> TASK OBJECTIVE
Reply with only a number, the count of lines in the listing that include the word "Winged".

> AVAILABLE DATA
Clusters of the STRING functional association network
Organism: Elizabethkingia meningoseptica

Mixed, incl. Isoprenoid metabolic process, and Fatty acid hydroxylase: AQX14160.1, AQX14176.1, pdxH, AQX11384.1, AQX11385.1, AQX11620.1, AQX12484.1, BBD35_09620, AQX12614.1, AQX12615.1, AQX12616.1, pdxJ, AQX12618.1, AQX12619.1, AQX12621.1, blaGOB-17, AQX12623.1, AQX12624.1, AQX12633.1, AQX12645.1, AQX12708.1, AQX12709.1, AQX12710.1, AQX12711.1, AQX12712.1, BBD35_10890, AQX12845.1, AQX12846.1, AQX12847.1, AQX12848.1, AQX12849.1, AQX12850.1, AQX12851.1, AQX12852.1, AQX12873.1, AQX12874.1, AQX12875.1, AQX12957.1, AQX13114.1, AQX13249.1, uppP, AQX13471.1, AQX13550.1, AQX13619.1, AQX13620.1, AQX13832.1, AQX13869.1, AQX13870.1, AQX13872.1, AQX14088.1
Mixed, incl. Isoprenoid metabolic process, and Fatty acid hydroxylase: AQX14160.1, AQX14176.1, AQX11620.1, AQX12484.1, AQX12621.1, AQX12633.1, AQX12645.1, AQX12708.1, AQX12709.1, AQX12710.1, AQX12711.1, AQX12712.1, BBD35_10890, AQX12845.1, AQX12846.1, AQX12847.1, AQX12848.1, AQX12849.1, AQX12850.1, AQX12851.1, AQX12852.1, AQX12873.1, AQX12874.1, AQX12875.1, AQX12957.1, AQX13114.1, AQX13249.1, uppP, AQX13471.1, AQX13550.1, AQX13619.1, AQX13620.1, AQX13832.1, AQX13869.1, AQX13870.1, AQX13872.1, AQX14088.1
Mixed, incl. Isoprenoid metabolic process, and Fatty acid hydroxylase: AQX14160.1, AQX14176.1, AQX11620.1, AQX12484.1, AQX12621.1, AQX12633.1, AQX12645.1, BBD35_10890, AQX12845.1, AQX12846.1, AQX12847.1, AQX12848.1, AQX12849.1, AQX12850.1, AQX12851.1, AQX12852.1, AQX12873.1, AQX12874.1, AQX12875.1, AQX13114.1, AQX13249.1, uppP, AQX13471.1, AQX13550.1, AQX13832.1, AQX13869.1, AQX13870.1, AQX13872.1, AQX14088.1
Mixed, incl. Isoprenoid metabolic process, and Fatty acid hydroxylase: AQX14160.1, AQX14176.1, AQX11620.1, AQX12621.1, AQX12633.1, AQX12645.1, BBD35_10890, AQX12845.1, AQX12846.1, AQX12847.1, AQX12848.1, AQX12849.1, AQX12850.1, AQX12851.1, AQX12852.1, AQX12873.1, AQX12874.1, AQX12875.1, AQX13114.1, AQX13249.1, uppP, AQX13471.1, AQX13550.1, AQX13832.1
RNA polymerase activity, and UvrB, interaction domain: AQX11955.1, mfd, rpoC, rpoB, AQX13390.1
Mixed, incl. Carotenoid biosynthesis, and Winged helix DNA-binding domain: AQX12845.1, AQX12846.1, AQX12847.1, AQX12848.1, AQX12849.1, AQX12850.1, AQX12851.1, AQX12852.1, AQX12873.1, AQX12874.1, AQX12875.1, AQX13114.1
Carotenoid biosynthesis, and Intramolecular oxidoreductase activity: AQX12845.1, AQX12846.1, AQX12847.1, AQX12849.1, AQX12850.1
Terpenoid backbone biosynthesis, and FAD binding: AQX14160.1, AQX14176.1, AQX11620.1, AQX12621.1, AQX12633.1, AQX12645.1, AQX13249.1, uppP, AQX13471.1, AQX13550.1, AQX13832.1
Terpenoid backbone biosynthesis: AQX14176.1, AQX12621.1, AQX12633.1, AQX12645.1, AQX13550.1
Mixed, incl. NodB homology domain, and Fatty acid hydroxylase: AQX12484.1, AQX13869.1, AQX13870.1, AQX13872.1, AQX14088.1
Mixed, incl. Protein kinase domain, and Winged helix DNA-binding domain: AQX12708.1, AQX12709.1, AQX12710.1, AQX12711.1, AQX12712.1
Mixed, incl. Pyridoxine biosynthesis, and Protein of unknown function DUF2867: pdxH, AQX11384.1, AQX11385.1, BBD35_09620, AQX12614.1, AQX12615.1, AQX12616.1, pdxJ, AQX12618.1, AQX12619.1, blaGOB-17, AQX12623.1, AQX12624.1
Mixed, incl. Protein of unknown function DUF2867, and RmlD substrate binding domain: AQX12618.1, AQX12619.1, blaGOB-17, AQX12623.1, AQX12624.1
Mixed, incl. Elongator protein 3, MiaB family, Radical SAM, and Pyridoxal phosphate homeostasis protein: AQX10908.1, AQX10909.1, AQX10910.1, AQX11211.1, AQX11212.1, AQX11213.1, AQX11214.1, AQX11218.1, AQX11236.1, AQX14174.1, pafA, AQX11238.1, rlpA, rimO, AQX11241.1, AQX11242.1, AQX11243.1, AQX11244.1, AQX12358.1, BBD35_12945, AQX13221.1, AQX13222.1, rlmN, AQX14334.1, AQX14050.1
Mixed, incl. Elongator protein 3, MiaB family, Radical SAM, and Pyridoxal phosphate homeostasis protein: AQX10908.1, AQX10909.1, AQX10910.1, AQX11218.1, rimO, AQX12358.1, BBD35_12945, AQX13221.1, AQX13222.1, rlmN, AQX14334.1, AQX14050.1
Elongator protein 3, MiaB family, Radical SAM: rimO, AQX12358.1, rlmN, AQX14334.1, AQX14050.1
Mixed, incl. Sugar-phosphatase activity, and Sodium:dicarboxylate symporter: AQX11236.1, AQX14174.1, pafA, AQX11238.1, rlpA
Mixed, incl. Polyphosphate kinase activity, and TatD related DNase: AQX11182.1, ppk, AQX11210.1, AQX11280.1, AQX12379.1, AQX12871.1, AQX13155.1, AQX13156.1, AQX13157.1, AQX13830.1, AQX13831.1, AQX13833.1, AQX13834.1
Mixed, incl. Polyphosphate kinase activity, and TatD related DNase: AQX11182.1, ppk, AQX11210.1, AQX12379.1, AQX13830.1, AQX13831.1, AQX13833.1, AQX13834.1
Mixed, incl. GTP binding domain, and Repressor: miaA, ftsH, rsfS, hflX, AQX12001.1, obg
Mixed, incl. Nucleotidase activity, and Sugar (and other) transporter: AQX11280.1, AQX12871.1, AQX13155.1, AQX13156.1, AQX13157.1
Thiamine metabolism: AQX11677.1, thiL, AQX12458.1, AQX14282.1, thiC, AQX12904.1, thiE, thiG, AQX12907.1, AQX12948.1, AQX13198.1, rsgA, thiM, thiE-2, AQX14133.1, AQX14134.1
Thiamine biosynthetic process: AQX14282.1, thiC, AQX12904.1, thiE, thiG, AQX12907.1, AQX14133.1
Mixed, incl. Alkaline phosphatase, and ABC transporter: AQX11677.1, thiL, AQX12458.1, AQX12948.1, AQX13198.1, rsgA
Mixed, incl. Base-excision repair, and Exodeoxyribonuclease activity: AQX11219.1, AQX11275.1, AQX11276.1, AQX11278.1, AQX11279.1, tadA, nth, AQX14232.1, ung, AQX13245.1, AQX13445.1, rnz, AQX13448.1, AQX13489.1, AQX13490.1, AQX13910.1, AQX13911.1, AQX13912.1, AQX13913.1, AQX14350.1, AQX13914.1, AQX13915.1, AQX13917.1, AQX13918.1, AQX13919.1, AQX13920.1, AQX13921.1, AQX13948.1
Base-excision repair, and Exodeoxyribonuclease activity: AQX11219.1, AQX11275.1, AQX11276.1, AQX11278.1, AQX11279.1, tadA, nth, AQX14232.1, ung, AQX13245.1, AQX13489.1, AQX13490.1, AQX13948.1
Mismatch base pair DNA N-glycosylase activity, and Methylated-DNA-[protein]-cysteine S-methyltransferase, active site: AQX14232.1, AQX13245.1, AQX13489.1, AQX13490.1, AQX13948.1
Mostly uncharacterized, incl. Thioredoxin, and Protein of unknown function (DUF664): AQX13910.1, AQX13911.1, AQX13912.1, AQX13913.1, AQX14350.1, AQX13914.1, AQX13915.1, AQX13917.1, AQX13918.1, AQX13919.1, AQX13920.1, AQX13921.1
Mixed, incl. Thioredoxin, and Sulfite exporter TauE/SafE: AQX13912.1, AQX13913.1, AQX14350.1, AQX13914.1, AQX13915.1
Mixed, incl. Protein of unknown function (DUF664), and Oxoglutarate/iron-dependent dioxygenase: AQX13917.1, AQX13918.1, AQX13919.1, AQX13920.1, AQX13921.1
Mixed, incl. Symport, and N-acetyltransferase activity: AQX11090.1, AQX11091.1, AQX11092.1, AQX11093.1, AQX11094.1, AQX11485.1, AQX11486.1, AQX11487.1, AQX11488.1, AQX11491.1, rnc, AQX11496.1, AQX11498.1, AQX11671.1, AQX11672.1, AQX11679.1, AQX11868.1, AQX11869.1, AQX12771.1, AQX14287.1, AQX14114.1, AQX14136.1, AQX14137.1, AQX14138.1, AQX14139.1
Mostly uncharacterized, incl. Siderophore metabolic process, and RNA methyltransferase TrmH family: AQX11090.1, AQX11091.1, AQX11092.1, AQX11093.1, AQX11094.1, AQX11671.1, AQX11672.1, AQX11868.1, AQX11869.1, AQX14136.1, AQX14137.1, AQX14138.1, AQX14139.1
Mixed, incl. Siderophore metabolic process, and Endopeptidase, NLPC/P60 domain: AQX11868.1, AQX11869.1, AQX14136.1, AQX14137.1, AQX14138.1, AQX14139.1
Aminoacyl-tRNA biosynthesis: pheS, argS, aspS, leuS, gltX, ileS, AQX11626.1, glyQS, prfA, AQX11990.1, pth, AQX12177.1, asnS, valS, AQX14265.1, proS, thrS, hisS, metG, lysS, ychF, prmC, pheT, tyrS, alaS
Mixed, incl. Chloride channel, core, and Acetyltransferase (GNAT) family: AQX11090.1, AQX11091.1, AQX11092.1, AQX11093.1, AQX11094.1
Mixed, incl. Symport, and Ferric iron binding: AQX11485.1, AQX11486.1, AQX11487.1, AQX11488.1, AQX11491.1, rnc, AQX11496.1, AQX11498.1, AQX11679.1, AQX12771.1, AQX14287.1, AQX14114.1
Mixed, incl. Ferric iron binding, and Extrinsic component of plasma membrane: AQX11485.1, AQX11486.1, AQX11487.1, AQX11488.1, AQX11679.1
Aminoacyl-tRNA synthetase: pheS, argS, aspS, leuS, gltX, ileS, asnS, valS, AQX14265.1, proS, thrS, hisS, metG, lysS, pheT, alaS
Mixed, incl. GIY-YIG catalytic domain, and AI-2E family transporter: AQX10991.1, AQX10992.1, AQX11049.1, AQX11554.1, AQX12382.1, AQX13449.1, AQX13450.1, AQX13451.1, AQX13452.1, AQX13453.1, dnaA, AQX13455.1
Aminoacyl-tRNA synthetase: pheS, argS, leuS, gltX, ileS, asnS, AQX14265.1, proS, metG, lysS, pheT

> REPLY
2